── Excerpted data ──
autosomal recessive intellectual developmental disorder 68
Caenorhabditis elegans, Alliance of Genome Resources disease annotations

An autosomal recessive intellectual developmental disorder that has material basis in homozygous mutation in the TRMT1 gene on chromosome 19p13.

Identifier: DOID:0081229
Synonyms: mental retardation, autosomal recessive 68; MRT68; TRMT1-related condition
Parent terms: is a autosomal recessive intellectual developmental disorder
Evidence codes: IEA electronic annotation

Associated genes (1):
- trm-1 (tRNA (guanine(26)-N(2))-dimethyltransferase): implicated via orthology, IEA based on TRMT1 (Hsa)
GOBP_DEFENSE_RESPONSE_TO_VIRUS
Mus musculus, MSigDB 2026.2.Mm, GO biological process

defense response to virus

Exact source: GO:0051607

Members (329):
Dtx3l, Ticam1, Irf5, Trim25, Mmp12, Htra1, Ifng, Nlrp4e, Ifnl2, Nlrp4a, Ddx41, Ifngr2, Nlrp6, Cul5, Irgm2, Oas2, Epg5, Map3k14, Hyal2, Selenok, Rigi, Nfkbiz, Ifna13, Ifna14, Apobec1,
Dhx16, Adar, Tlr8, Rnf26rt, Nlrp9b, Atg7, Pycard, Zc3hav1, Ptprc, Prkra, Ifit1, Gpr146, Tlr7, Cgas, Cxcl10, Ifnar1, Ccl5, Elmod2, Uap1, Armc5, Ppara, Ncbp1, Isg15, Rnase6, Usp44,
Nlrc5, Phb1, Trim5, Rb1cc1, Traf3ip2, Oas1h, Oprk1, Arih2, Ifit2, Atg14, Kcnj8, Trim30a, Atg16l1, Ifitm1, Zmpste24, Dicer1, Rnf7, Ufl1, Zmynd11, Ube2w, Ifi207, Trim12c, Garin5a, Dtx4, Ddit4,
Bcl2l1, Gm13276, Zbp1, Card9, Plscr1, Rtp4, Apobec3, Il12rb1, Gpr108, Ifih1, Ifit1bl1, Ptpn22, Gbp4, Pbld1, Exosc5, Ifna1, Ifitm2, Nlrp1b, Senp7, Ifna6, Il12b, Cul1, Casp1, Trim28, Trim7,
Eif2ak4, Usp7, Oasl2, Ifi44l, Smurf1, Atg5, Traf3, Ifit3b, F2rl1, Usp20, Gbp2, Ifna15, Trim10, Atad3a, Cnot7, Traf3ip3, Nt5c2, Sftpd, Ifna11, Trim44, Dhx35, Trim27, Tspan32, Ifna4, Rab2b,
Itch, Abcc9, Phb2, Ddx56, Aicda, Ifna7, Oas1a, Ndufaf4, Il33, Dhx9, Il23r, Sin3a, Il27, Rnf135, Ncr1, Mlkl, Trim52, Ifngr1, Trim65, Ubl7, Zdhhc1, Pcbp2, Trim30d, Trim56, Pla2g10,
Atg12, Cxcl9, Ilrun, Usp18, Trim15, Tbk1, Pmaip1, Rnf26, Samhd1, Ifnl3, Trim8, Ppm1b, Trim38, Ifnk, Traf3ip1, Akap1, Irf7, Hsp90aa1, Myd88, Sting1, Ifitm3, Irf3, Usp29, Ifnab, Prf1,
Irgm1, Ifna12, Oas1d, Trim31, Ttc4, Lsm14a, Skp2, Rsad2, Ifna2, Cd86, Gbp7, Gm13275, Gm13271, Nmb, Isg20, Tlr3, Bnip3l, Bnip3, Kat2a, Rnf185, Setd2, Herc6, Ifitm6, Syk, Smarca5,
Foxp3, Ifna16, Rela, Irf2, Parp9, Nlrp1a, Serinc5, H2-Q7, Nmbr, Otud4, Ifne, Znfx1, Il15, Nlrp4b, Trim80, Irf1, Trim14, Dhx58, Chuk, Trim6, Eif2ak2, Oas1c, Fgl2, Ifnar2, Cd207,
Chmp3, Usp27x, Stat2, Trim59, Trim35, Trim21, Trim26, Bst2, Tarbp2, Vapb, Ticam2, Tagap, Morc3, Nck1, Agbl5, Il6, Ifnb1, Trim62, Il4, Cd37, Exosc4, Aim2, Zcchc3, Usp17le, Ube2f,
Gpam, Nlrp3, Dus2, Ifit3, Ifnlr1, Nlrp4c, Dhx15, Hcfc2, Tlr9, Traf6, Stat1, Ifna9, Ripk3, G3bp1, Il23a, Tnf, Slfn8, Mid2, Nt5c3, Hdac6, Zdhhc11, Marchf2, Usp38, Lyst, Ifitm7,
Ercc6, Ddx60, Nlrp4f, Oas1f, Oas1e, Agbl4, Treml4, Cd8a, Tmem120a, Mul1, Pde12, Myo1f, C1qbp, Trim32, Ncbp3, Tomm70a, Trim30c, Trim13, Oasl1, Duox1, Cr2, Serinc3, Cxadr, Igtp, Trim11,
Mov10, Bcl2, Rnasel, Spn, Rnf216, Shfl, Unc13d, Ifna5, Gbp5, Mbl2, Pqbp1, Trim41, Il1b, Slfn9, Ube2n, Spon2, Acod1, Fadd, Oas3, Mavs, Clpb, Cd40, Zc3h12a, Pbld2, Itgax,
Trex1, Bpifa1, Pml, Gm13283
───
### Task item:
The required output is the entries from their opening line through the line holding "An autosomal recessive", repeated exactly, with both end lines kept.

### Exercise output:
autosomal recessive intellectual developmental disorder 68
Caenorhabditis elegans, Alliance of Genome Resources disease annotations

An autosomal recessive intellectual developmental disorder that has material basis in homozygous mutation in the TRMT1 gene on chromosome 19p13.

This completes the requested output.